**Task requirements**
Every line with the string "Alanine" must be copied from the entries below.
┌─ Data records
34. 6-hydroxymethyl-dihydropterin pyrophosphokinase (HPPK2), EC 2.7.6.3
   6-hydroxymethyl dihydropterin + ATP -> 6-hydroxymethyl-dihydropterin pyrophosphate + AMP + H+  (cytosol)

35. GTP diphosphokinase (GTPDPK), EC 2.7.6.5
   ATP + GTP -> AMP + Guanosine 3'-diphosphate 5'-triphosphate + H+  (cytosol)
   Genes: WP_062139393.1

36. Guanosine 3'-diphosphate 5'-triphosphate 3'-diphosphatase (GDPTPDP), EC 3.1.7.2
   Guanosine 3'-diphosphate 5'-triphosphate + H2O -> GTP + Diphosphate  (cytosol)
   Genes: WP_062139393.1 or WP_075262396.1

37. Guanosine-5'-triphosphate,3'-diphosphate diphosphatase (GTPDPDP), EC 3.6.1.40
   Guanosine 3'-diphosphate 5'-triphosphate + H2O -> H+ + Phosphate + Guanosine 3',5'-bis(diphosphate)  (cytosol)
   Genes: WP_062140316.1

38. Hydroxyethylthiazole kinase (HETZK), EC 2.7.1.50
   4-Methyl-5-(2-hydroxyethyl)-thiazole + ATP -> 4-Methyl-5-(2-phosphoethyl)-thiazole + ADP + H+  (cytosol)
   Genes: WP_062141549.1

39. Thiamine-phosphate diphosphorylase (TMPPP), EC 2.5.1.3
   2-Methyl-4-amino-5-hydroxymethylpyrimidine diphosphate + 4-Methyl-5-(2-phosphoethyl)-thiazole + H+ -> Diphosphate + Thiamin monophosphate  (cytosol)

40. Thiamine-phosphate kinase (TMPK), EC 2.7.4.16
   ATP + Thiamin monophosphate -> ADP + Thiamine diphosphate  (cytosol)
   Genes: WP_062140604.1

41. Thiamin pyrophosphatase (TDP), EC 3.6.1.15
   H2O + Thiamine diphosphate -> H+ + Phosphate + Thiamin monophosphate  (cytosol)
   Genes: WP_062140707.1

42. Hydroxymethylpyrimidine kinase (ATP) (HMPK1), EC 2.7.1.49
   4-Amino-5-hydroxymethyl-2-methylpyrimidine + ATP -> 4-Amino-2-methyl-5-phosphomethylpyrimidine + ADP + H+  (cytosol)
   Genes: WP_062140602.1

43. Phosphomethylpyrimidine kinase (PMPK), EC 2.7.4.7
   4-Amino-2-methyl-5-phosphomethylpyrimidine + ATP -> 2-Methyl-4-amino-5-hydroxymethylpyrimidine diphosphate + ADP  (cytosol)
   Genes: WP_062140602.1

44. 2-Methyl-4-amino-5-hydroxymethylpyrimidine diphosphatase (2MAHMP)
   2-Methyl-4-amino-5-hydroxymethylpyrimidine diphosphate + H2O -> 4-Amino-2-methyl-5-phosphomethylpyrimidine + H+ + Phosphate  (cytosol)
   Genes: WP_062140707.1

45. 1-hydroxy-2-methyl-2-(E)-butenyl 4-diphosphate reductase (ipdp) (IPDPS), EC 1.17.1.2
   H+ + 1-hydroxy-2-methyl-2-(E)-butenyl 4-diphosphate + NADH -> H2O + Isopentenyl diphosphate + NAD+  (cytosol)
   Genes: WP_062141229.1

46. Lipoyl(octanoyl) transferase (LIPOCT)
   H+ + Octanoyl-ACP (n-C8:0ACP) -> Acyl carrier protein + Octanoate (protein bound)  (cytosol)
   Genes: WP_082168497.1

47. Lipoate synthase (LIPOS)
   [4Fe-4S] iron-sulfur cluster + 2 S-Adenosyl-L-methionine + H+ + NAD+ + Octanoate (protein bound) -> [2Fe-2S] iron-sulfur cluster + 2 5'-Deoxyadenosine + 2 Fe2+ + Lipoate (protein bound) + 2 L-Methionine + NADH  (cytosol)
   Genes: WP_062139896.1

48. Biotin synthase (BTS5)
   [2Fe-2S] iron-sulfur cluster + S-Adenosyl-L-methionine + Dethiobiotin -> [2Fe-1S] desulfurated iron-sulfur cluster + Biotin + 5'-Deoxyadenosine + H+ + L-Methionine  (cytosol)

49. ISC [2Fe-2S] regeneration (I2FE2SR)
   [2Fe-1S] desulfurated iron-sulfur cluster + IscS with bound sulfur + IscU scaffold protein -> 4 H+ + IscS sulfur acceptor protein + IscU with bound [2Fe-2S] cluster  (cytosol)
   Genes: WP_062141509.1 and WP_062141511.1

50. ISC Cysteine desulfuration (ICYSDS)
   L-Cysteine + IscS sulfur acceptor protein -> L-Alanine + IscS with bound sulfur  (cytosol)
   Genes: WP_062139918.1 or WP_062141511.1

51. Alanine transaminase (ALATA_L2)
   L-Alanine + Pyridoxal 5'-phosphate -> Pyridoxamine 5'-phosphate + Pyruvate  (cytosol)
   Genes: WP_062141185.1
└─
**Solution to the problem**
   L-Cysteine + IscS sulfur acceptor protein -> L-Alanine + IscS with bound sulfur  (cytosol)
51. Alanine transaminase (ALATA_L2)
   L-Alanine + Pyridoxal 5'-phosphate -> Pyridoxamine 5'-phosphate + Pyruvate  (cytosol)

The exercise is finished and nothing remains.